Ross Turrell, Commercial Director of CHL Mortgages, said: “The past few years have proven beyond doubt that the base rate set on Threadneedle Street has the greatest influence on the property market, so today’s decision – though widely expected – will be celebrated by the UK property sector.

“We expect this rate cut to act as a catalyst for what is already shaping up to be a buoyant market in 2025. Buyer demand and transaction levels are rising, and any reductions to the cost of borrowing will certainly sustain this momentum. With further rate cuts anticipated this year, it feels as though we are returning to a more stable and, dare I say, ‘normal’ investment landscape. 
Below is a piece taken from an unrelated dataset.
rxn02814_w0: 4-Coumaryl alcohol:NADP+ oxidoreductase | NADPH + H+ + p-Coumaraldehyde ⇌ NADP + p-Coumaryl alcohol | compartment w0 | 1.1.1.195 | g100323.t1 or g100324.t1 or g100325.t1 or g116864.t1 or g121683.t1 or g121702.t1 or g124652.t1 or g124665.t1 or g157327.t1 or g157936.t1 or g175073.t1 or g175078.t1 or g175131.t1 or g175136.t1 or g175141.t1 or g175145.t1 or g175146.t1 or g175147.t1 or g175175.t1 or g175180.t1 or g175185.t1 or g175186.t1 or g175187.t1 or g175189.t1 or g175190.t1 or g175191.t1 or g175231.t1 or g175232.t1 or g175233.t1 or g175234.t1 or g175235.t1 or g175962.t1 or g175964.t1 or g175965.t1 or g175966.t1 or g175983.t1 or g175985.t1 or g175986.t1 or g175987.t1 or g176025.t1 or g176028.t1 or g176029.t1 or g176030.t1 or g176031.t1 or g189080.t1 or g24037.t1 or g27399.t1 or g27717.t1 or g29172.t1 or g29503.t1 or g31603.t1 or g31604.t1 or g31664.t1 or g31716.t1 or g31717.t1 or g31721.t1 or g31724.t1 or g31725.t1 or g31732.t1 or g31733.t1 or g31742.t1 or g31743.t1 or g31744.t1 or g31746.t1 or g31747.t1 or g31748.t1 or g31751.t1 or g31759.t1 or g31762.t1 or g31768.t1 or g31769.t1 or g31770.t1 or g31772.t1 or g31775.t1 or g31776.t1 or g31777.t1 or g31778.t1 or g32540.t1 or g32541.t1 or g32542.t1 or g32544.t1 or g32570.t1 or g34730.t1 or g42555.t1 or g42564.t1 or g42565.t1 or g46144.t1 or g61549.t1 or g61850.t1 or g68846.t1 or g72215.t1 or g75269.t1 or g86650.t1 or g87192.t1 or g99190.t1 or g99191.t1 or g99192.t1 or g99527.t1 or g99535.t1 or g99770.t1 | -
rxn03016_r0: trans-5-O-(4-coumaroyl)-D-quinate,NADPH:oxygen oxidoreductase | NADPH + O2 + H+ + p-Coumaroyl quinic acid ⇌ H2O + NADP + Chlorogenate | r0 | 1.14.13.36 | g174754.t1 or g174755.t1 or g174756.t1 or g174762.t1 or g174763.t1 or g174772.t1 or g174773.t1 or g1962.t1 or g1964.t1 or g22706.t1 or g3043.t1 or g3044.t1 | -
rxn04426_r0: rxn04426 | NADPH + O2 + H+ + Ferulaldehyde ⇌ H2O + NADP + 5-Hydroxyconiferaldehyde | r0 | 1.14.13.- | - | -
rxn05136_c0: p-coumaroyl-CoA:quinate hydroxycinnamoyltransferase | 4-Coumaroyl-CoA + Quinate ⇌ CoA + p-Coumaroyl quinic acid | cytosol | 2.3.1.133 | g101215.t1 or g101556.t1 or g102294.t1 or g102449.t1 or g102452.t1 or g102756.t1 or g103303.t1 or g105136.t1 or g105281.t1 or g105283.t1 or g105284.t1 or g105556.t1 or g106037.t1 or g108924.t1 or g116060.t1 or g116228.t1 or g116251.t1 or g116252.t1 or g116274.t1 or g116289.t1 or g116294.t1 or g117371.t1 or g118687.t1 or g118691.t1 or g118709.t1 or g121748.t1 or g1243.t1 or g124738.t1 or g132966.t1 or g1339.t1 or g135076.t1 or g137338.t1 or g137339.t1 or g155198.t1 or g157323.t1 or g157324.t1 or g157931.t1 or g157932.t1 or g16812.t1 or g172912.t1 or g1733.t1 or g173776.t1 or g1743.t1 or g174426.t1 or g174427.t1 or g174428.t1 or g174429.t1 or g174550.t1 or g174551.t1 or g174552.t1 or g174743.t1 or g175399.t1 or g176193.t1 or g177131.t1 or g186860.t1 or g187115.t1 or g187214.t1 or g187216.t1 or g187222.t1 or g187229.t1 or g187232.t1 or g187236.t1 or g187241.t1 or g187436.t1 or g187448.t1 or g187460.t1 or g187579.t1 or g187726.t1 or g187780.t1 or g188389.t1 or g188390.t1 or g188393.t1 or g188394.t1 or g188397.t1 or g188400.t1 or g188401.t1 or g188403.t1 or g188404.t1 or g188405.t1 or g188916.t1 or g189142.t1 or g201773.t1 or g201797.t1 or g202176.t1 or g202178.t1 or g202186.t1 or g202192.t1 or g202197.t1 or g202414.t1 or g202554.t1 or g202834.t1 or g202955.t1 or g202978.t1 or g203534.t1 or g203536.t1 or g203547.t1 or g203568.t1 or g203574.t1 or g203575.t1 or g203581.t1 or g203584.t1 or g203586.t1 or g203806.t1 or g203963.t1 or g204507.t1 or g204513.t1 or g204521.t1 or g20679.t1 or g23782.t1 or g23783.t1 or g23786.t1 or g23787.t1 or g23789.t1 or g23795.t1 or g23796.t1 or g28408.t1 or g30180.t1 or g31106.t1 or g32875.t1 or g32876.t1 or g32881.t1 or g32886.t1 or g32889.t1 or g32891.t1 or g32892.t1 or g32893.t1 or g32894.t1 or g42493.t1 or g43033.t1 or g43972.t1 or g460.t1 or g47253.t1 or g49051.t1 or g49054.t1 or g49055.t1 or g49065.t1 or g49066.t1 or g49096.t1 or g49097.t1 or g49106.t1 or g49107.t1 or g49108.t1 or g49115.t1 or g49451.t1 or g49455.t1 or g49470.t1 or g58898.t1 or g60798.t1 or g64371.t1 or g65669.t1 or g69915.t1 or g70073.t1 or g70824.t1 or g71370.t1 or g71485.t1 or g71939.t1 or g74552.t1 or g75013.t1 or g77862.t1 or g81584.t1 or g86054.t1 or g86831.t1 or g86890.t1 or g93827.t1 or g94812.t1 | -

“With upcoming stamp duty reforms also on the horizon, February and March are set to be particularly busy months as buyers move quickly to complete on purchases before April’s tax changes. It is therefore essential that lenders and brokers prepare for heightened market activity, ensuring their clients are in the best possible position to seize the opportunities this rate cut presents.”
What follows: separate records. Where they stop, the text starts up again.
2-deoxy-D-glucose 6-phosphate degradation
- NAD + 2-Deoxy-D-gluconate <-> NADH + H+ + 3-Dehydro-2-deoxy-D-gluconate in the cytosol. 2-deoxy-D-gluconate 3-dehydrogenase (EC 1.1.1.125), encoded by 152331_._22_._peg_._1163 or 152331_._22_._peg_._857 or 152331_._22_._peg_._872.

Inositol phosphate metabolism
- H2O + Inositol 1-phosphate -> Phosphate + L-Inositol in the cytosol. 1D-myo-Inositol 1-phosphate phosphohydrolase (EC 3.1.3.25), encoded by 152331_._22_._peg_._86.
- H2O + Inositol 4-phosphate -> Phosphate + L-Inositol in the cytosol. 1D-myo-Inositol 4-phosphate phosphohydrolase (EC 3.1.3.25), encoded by 152331_._22_._peg_._86.

pyruvate fermentation to opines
- H2O + NAD + beta-Alanopine <-> NADH + Pyruvate + H+ + beta-Alanine in the cytosol. N-(D-1-carboxyethyl)-beta-alanine:NAD+ oxidoreductase (beta-alanine-forming) (EC 1.5.1.26), encoded by 152331_._22_._peg_._2108.

L-proline biosynthesis II (from arginine)
- H2O + 2 H+ + Citrulline <-> CO2 + NH3 + Ornithine in the cytosol. L-Citrulline N5-carbamoyldihydrolase (EC 3.5.1.20), encoded by 152331_._22_._peg_._363 or 152331_._22_._peg_._661.

poly(ribitol phosphate) wall teichoic acid biosynthesis I (B. subtilis)
- UDP-N-acetyl-D-mannosamine + Undecaprenyl diphospho N-acetyl-glucosamine <-> UDP + N-Acetyl-beta-D-mannosaminyl-1,4-N-acetyl-D- glucosaminyldiphosphoundecaprenol in the cytosol. UDP-N-acetyl-D-mannosamine:N-acetyl-beta-D-glucosaminyldiphosphoundecaprenol beta-1,4-N-acetylmannosaminyltransferase (EC 2.4.1.187), encoded by 152331_._22_._peg_._1744.

Steroid biosynthesis
- S-Adenosyl-L-methionine + Cycloartenol <-> S-Adenosyl-homocysteine + H+ + 24-Methylenecycloartanol in the cytosol. rxn07312 (EC 2.1.1.41), encoded by 152331_._22_._peg_._2109.
- S-Adenosyl-L-methionine + Zymosterol <-> S-Adenosyl-homocysteine + H+ + Fecosterol in the cytosol. S-Adenosyl-L-methionine:zymosterol C-methyltransferase (EC 2.1.1.41), encoded by 152331_._22_._peg_._2109.

fructan biosynthesis
- 2 Sucrose <-> D-Glucose + 1F-beta-D-Fructosylsucrose in the cytosol. sucrose:sucrose 1'-beta-D-fructosyltransferase (EC 2.4.1.99), encoded by 152331_._22_._peg_._1745 or 152331_._22_._peg_._246.

glycerol degradation I
- Glycerol [cytosol] <-> Glycerol [extracellular]. glycerol transport in/out via diffusion reversible, encoded by 152331_._22_._peg_._179.

citrate lyase activation
- ATP + Dephospho-CoA <-> Adenine + 2'-(5''-triphosphoribosyl)-3'-dephospho-CoA in the cytosol. ATP:3'-dephospho-CoA 5-triphosphoribosyltransferase (EC 2.4.2.52, 2.7.8.25), encoded by 152331_._22_._peg_._2300.

Clavulanic acid biosynthesis
- L-Arginine + Glyceraldehyde3-phosphate <-> Phosphate + H+ + L-N2-(2-Carboxyethyl)arginine in the cytosol. rxn03762 (EC 2.5.1.66), encoded by 152331_._22_._peg_._1659 or 152331_._22_._peg_._2290.

Aminobenzoate degradation
- H2O + Benzamide -> NH3 + Benzoate in the cytosol. Acylamide aminohydrolase (EC 3.5.1.4), encoded by 152331_._22_._peg_._1075.

acetyl-CoA fermentation to butanoate II
- NADP + 3-Hydroxybutanoyl-CoA <-> NADPH + 2 H+ + Acetoacetyl-CoA in the cytosol. (S)-3-Hydroxybutanoyl-CoA:NADP+ oxidoreductase (EC 1.1.1.157, 1.1.1.36), encoded by 152331_._22_._peg_._1739 or 152331_._22_._peg_._879 or 152331_._22_._peg_._989.

Synthesis and degradation of ketone bodies
- H2O + Acetyl-CoA + Acetoacetyl-CoA -> CoA + H+ + HMG-CoA in the cytosol. acetyl-CoA:acetoacetyl-CoA C-acetyltransferase (thioester-hydrolysing, carboxymethyl-forming) (EC 2.3.3.10, 4.1.3.5), encoded by 152331_._22_._peg_._2197.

Tim Parkes, CEO of RAW Capital Partners, said: “The market had already priced in a cut, so today’s decision almost felt like a foregone conclusion. As a result, lenders’ rates have fallen throughout January, and there has been a clear uptick in the number of investors and buyers coming to market – this momentum will be maintained by a more relaxed monetary environment.
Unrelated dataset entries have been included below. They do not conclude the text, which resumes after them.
Phenylalanine metabolism in Faecalibacterium prausnitzii 4 (metagenomic species pangenome msp_0389)
Subsystem of Gut microbiome atlas model msp_0389, a genome-scale metabolic model of Faecalibacterium prausnitzii 4 (metagenomic species pangenome msp_0389). It holds 3 reactions.
The model file names no subsystems; reactions are grouped by the subsystem or pathway that their identifiers have in BiGG, VMH, KEGG or MetaCyc.

reaction | equation | compartment | EC | gene rule | PMID
L-Phenylalanine:2-oxoglutarate aminotransferase | 2-Oxoglutarate + L-Phenylalanine <-> L-Glutamate + Phenylpyruvate | cytosol | 2.6.1.1, 2.6.1.1, 2.6.1.9, 2.6.1.5, 2.6.1.57, 2.6.1.58, 2.6.1.9 | - | -
N-Benzoylglycine amidohydrolase | H2O + Hippurate <-> Glycine + Benzoate | cytosol | 3.5.1.32 | - | -
(S)-3-hydroxyacyl-CoA:NAD+ oxidoreductase | NADH + H+ + 3-Oxoadipyl-CoA -> NAD + (3S)-3-Hydroxyadipyl-CoA | cytosol | 1.1.1.35 | - | -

“For international property investors, the direction of GBP should be of particular interest in the aftermath of the BoE meeting. Rate cuts typically lead to a decline in the value of the Pound, which could present opportunities for relative discounts on UK property for investors holding other currencies. This could lead to an uptick in enquiries from overseas in the coming months, particularly if further rate cuts are made on Threadneedle Street. “As the market continues to heat up post-cut, speed will be an essential quality for investors and brokers to seek out among lenders. Those that are able to provide decisions within days of an inquiry will rise to the fore and allow investors to take advantage of the opportunities that an improving investment landscape will provide.”

Darrell Walker, Director of Sales & Distribution at ModaMortgages, said: “Any decision to cut the base rate will stimulate the market, giving borrowers a shot in the arm. However, while today’s news was expected, the bigger question remains where the base rate will go in the next 12 months, and this, as ever, is far from certain.

“As a lender, we understand that rates will dominate conversations between buyers and brokers, but it is also vital that the service we provide is as painless as possible. Brokers want easy applications, swift decision-making and honest conversations; amidst rate fluctuations and base rate speculation, lenders cannot overlook the importance of delivering a great service, which will enable brokers and their clients to act with speed and confidence.”

Stephen Gomez, Mortgage Adviser at Wesleyan, said: “Today’s decision to cut rates – albeit marginally – was widely expected given the gradual fall in inflation.

“Understandably, people are still focused on trying to save as much money as they can. While some have pushed through with deals at current mortgage rates to try and take advantage of the stamp duty holiday, which is in place until the end of March, more have been sitting tight, waiting for rates to fall.  

“While lower rates are in the pipeline, it’s likely that the Bank of England will maintain a cautious approach through 2025. This means we’re probably going to continue to see mortgage rates swinging up and down. This makes it even more important for people to seek expert help to find the right deal, at the right time, for them.”

Ben Allkins, head of mortgages and protection at Just Mortgages, said: “Given the recent positive news on inflation, this had to be the logical next step for the central bank. While a persistent threat, we cannot become too blinkered by managing inflation and allow the economy to stagnate. This positive step will hopefully be the adrenaline shot the economy needs and serve as the starting pistol for many borrowers to put their plans in action. 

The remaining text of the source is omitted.